Interviews with migrant fishers reveal a culture of silence maintained through intimidation. One Indonesian crew member working on a Chinese squid vessel in 2022 described the gruesome reality: "When sharks got entangled, they were lifted, and the fins were cut off. Most of [the Chinese] swallowed the bone marrow right away, while the fins were sundried."
These ships often utilize "hidden compartments" or secret freezers to store fins, effectively evading international oversight. The human cost—trapped at sea for years at a time, forced into illegal activities—presents a dual challenge for international policymakers: how to address both the environmental crimes and the labor violations occurring on the high seas.
Official Responses and Diplomatic Friction
When approached for comment, the Chinese Embassy in Washington maintained a stance of defensive ambiguity. A spokesperson stated that "China is deeply committed to science-based conservation and sustainable use of international fisheries resources," and asserted that the nation adheres to international law and regional fishery management organization requirements.

However, the spokesperson claimed the government was "not familiar with the specific situation" regarding the CBD petition. Notably, the response failed to address the specific allegations of shark finning, the use of ratio-based landing policies, or the documented human rights abuses aboard its distant-water fleet.
Implications for Global Trade and Policy
The potential for U.S. sanctions is not just a symbolic gesture; it would be a severe economic blow. If the National Marine Fisheries Service determines that China is indeed in violation of the Moratorium Protection Act, it would grant the U.S. President the authority to impose import bans on a massive scale.

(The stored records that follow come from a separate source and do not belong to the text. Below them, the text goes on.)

glutaminyl-tRNAgln biosynthesis via transamidation

Organism: Lactuca sativa
Source: LettuceCyc enzyme list, placed on PMN pathways by enzyme name (computationally predicted pathway/genome database)

Steps:
1. a tRNAGln + L-glutamate + ATP => an L-glutamyl-[tRNAGln] + AMP + diphosphate (EC 6.1.1.24; RXN-9386)
   no enzyme is linked to this step in the database
2. ATP + an L-glutamyl-[tRNAGln] => a 5-phosphooxy-L-glutamyl-[tRNAGln] + ADP (RXN-20082)
   no enzyme is linked to this step in the database
3. L-glutamine + H2O => L-glutamate + ammonia + H+ (EC 3.5.1.38, 3.5.1.2; GLUTAMIN-RXN)
   enzyme: glutaminase, encoded by LSAT_1_V5_GN_4_11761, LSAT_1_V5_GN_2_119161, LSAT_1_V5_GN_2_115701, LSAT_1_V5_GN_4_87481, LSAT_1_V5_GN_4_102220, LSAT_1_V5_GN_0_41420, LSAT_1_V5_GN_2_73161, LSAT_1_V5_GN_5_158001, LSAT_1_V5_GN_5_128341, LSAT_1_V5_GN_5_45700, LSAT_1_V5_GN_5_89421, LSAT_1_V5_GN_4_181040, LSAT_1_V5_GN_5_130361, LSAT_1_V5_GN_5_180321, LSAT_1_V5_GN_5_9480, LSAT_1_V5_GN_5_143020, LSAT_1_V5_GN_5_82980, LSAT_1_V5_GN_5_171580, LSAT_1_V5_GN_5_150381, LSAT_1_V5_GN_5_3021, LSAT_1_V5_GN_5_70240, LSAT_1_V5_GN_0_44000, LSAT_1_V5_GN_0_720, LSAT_1_V5_GN_7_112061, LSAT_1_V5_GN_6_57460, LSAT_1_V5_GN_7_90360, LSAT_1_V5_GN_3_90861, LSAT_1_V5_GN_6_45900, LSAT_1_V5_GN_7_66681, LSAT_1_V5_GN_6_6601, LSAT_1_V5_GN_1_119380, LSAT_1_V5_GN_3_103521, LSAT_1_V5_GN_1_72680, LSAT_1_V5_GN_3_2301, LSAT_1_V5_GN_1_75460, LSAT_1_V5_GN_3_140860, LSAT_1_V5_GN_3_27161, LSAT_1_V5_GN_1_65480, LSAT_1_V5_GN_3_122221, LSAT_1_V5_GN_3_45801, LSAT_1_V5_GN_3_86380, LSAT_1_V5_GN_3_6421, LSAT_1_V5_GN_3_6581, LSAT_1_V5_GN_3_45780, LSAT_1_V5_GN_3_45840, LSAT_1_V5_GN_3_69341, LSAT_1_V5_GN_9_19881, LSAT_1_V5_GN_8_101401, LSAT_1_V5_GN_8_126020, LSAT_1_V5_GN_9_93500, LSAT_1_V5_GN_9_58201, LSAT_1_V5_GN_8_31840, LSAT_1_V5_GN_8_69900, LSAT_1_V5_GN_9_7920, LSAT_1_V5_GN_9_25520, LSAT_1_V5_GN_4_11281, LSAT_1_V5_GN_8_97760, LSAT_1_V5_GN_2_18401, LSAT_1_V5_GN_2_59481
4. a 5-phosphooxy-L-glutamyl-[tRNAGln] + ammonium => an L-glutaminyl-[tRNAGln] + phosphate + H+ (RXN-20083)
   no enzyme is linked to this step in the database
   follows step 2

Genes (59): LSAT_1_V5_GN_4_11761, LSAT_1_V5_GN_2_119161, LSAT_1_V5_GN_2_115701, LSAT_1_V5_GN_4_87481, LSAT_1_V5_GN_4_102220, LSAT_1_V5_GN_0_41420, LSAT_1_V5_GN_2_73161, LSAT_1_V5_GN_5_158001, LSAT_1_V5_GN_5_128341, LSAT_1_V5_GN_5_45700, LSAT_1_V5_GN_5_89421, LSAT_1_V5_GN_4_181040, LSAT_1_V5_GN_5_130361, LSAT_1_V5_GN_5_180321, LSAT_1_V5_GN_5_9480, LSAT_1_V5_GN_5_143020, LSAT_1_V5_GN_5_82980, LSAT_1_V5_GN_5_171580, LSAT_1_V5_GN_5_150381, LSAT_1_V5_GN_5_3021, LSAT_1_V5_GN_5_70240, LSAT_1_V5_GN_0_44000, LSAT_1_V5_GN_0_720, LSAT_1_V5_GN_7_112061, LSAT_1_V5_GN_6_57460, LSAT_1_V5_GN_7_90360, LSAT_1_V5_GN_3_90861, LSAT_1_V5_GN_6_45900, LSAT_1_V5_GN_7_66681, LSAT_1_V5_GN_6_6601, LSAT_1_V5_GN_1_119380, LSAT_1_V5_GN_3_103521, LSAT_1_V5_GN_1_72680, LSAT_1_V5_GN_3_2301, LSAT_1_V5_GN_1_75460, LSAT_1_V5_GN_3_140860, LSAT_1_V5_GN_3_27161, LSAT_1_V5_GN_1_65480, LSAT_1_V5_GN_3_122221, LSAT_1_V5_GN_3_45801, LSAT_1_V5_GN_3_86380, LSAT_1_V5_GN_3_6421, LSAT_1_V5_GN_3_6581, LSAT_1_V5_GN_3_45780, LSAT_1_V5_GN_3_45840, LSAT_1_V5_GN_3_69341, LSAT_1_V5_GN_9_19881, LSAT_1_V5_GN_8_101401, LSAT_1_V5_GN_8_126020, LSAT_1_V5_GN_9_93500, LSAT_1_V5_GN_9_58201, LSAT_1_V5_GN_8_31840, LSAT_1_V5_GN_8_69900, LSAT_1_V5_GN_9_7920, LSAT_1_V5_GN_9_25520, LSAT_1_V5_GN_4_11281, LSAT_1_V5_GN_8_97760, LSAT_1_V5_GN_2_18401, LSAT_1_V5_GN_2_59481

Identifier: PWY-5921
Pathway class: Aminoacyl-tRNA Charging
Linked pathways: L-glutamate -> L-glutamate Biosynthesis
Evidence in the reference record: computational

Summary (from the reference record of this pathway):
The production of glutaminyl-tRNA-gln can occur in two different ways. In Gram-negative bacteria and in the cytosol of eukaryotic cells, there are separate tRNA synthetases for charging tRNAgln with L-glutamine and tRNAGlu with L-glutamate (see tRNA charging). However, Gram-positive bacteria (such as Bacillus subtilis), archaea and the chloroplasts and mitochondria of eukaryotic cells lack a synthetase for charging tRNAgln with L-glutamine (although in some protists and fungi, it is imported from the cytosol into mitochondria). This results in a misacylation of tRNAgln with L-glutamate by a nondiscriminating glutamyl-tRNAGlx synthetase. A second enzyme, glutamyl-tRNAGln amidotransferase, is used to transamidate the misacylated glutamyl-tRNA(gln) to glutaminyl-tRNA-gln. In [PMID 9342321] and in [PMID 18441100]). Other tRNA-dependent amino acid transformations have been reported for asparaginyl-tRNA, selenocysteinyl-tRNA and formylmethionyl-tRNA (reviewed in [PMID 9048478]).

Heidy Martínez, a shark scientist and communicator, emphasizes that the issue is a reflection of a global obsession with treating sentient, ancient creatures as mere commodities. "Shark finning is part of that larger story, a reflection of just how deeply we have exploited our oceans," she says.
The petition by the Center for Biological Diversity serves as a final, desperate attempt to force international accountability. If the U.S. moves forward with sanctions, it could trigger a seismic shift in how the world handles high-seas environmental crimes. It would essentially force China to choose between its current, lucrative, and largely unregulated distant-water operations and its access to the massive American consumer market.
As the legal and diplomatic gears begin to turn, the survival of the world’s remaining shark populations hangs in the balance. The goal of the petition is clear: to move beyond the "math games" of industry regulations and ensure that global conservation standards are not merely suggestions, but enforceable, non-negotiable rules. Whether the U.S. will leverage its economic power to stop this "bloody supply chain" remains one of the most significant environmental questions of the decade.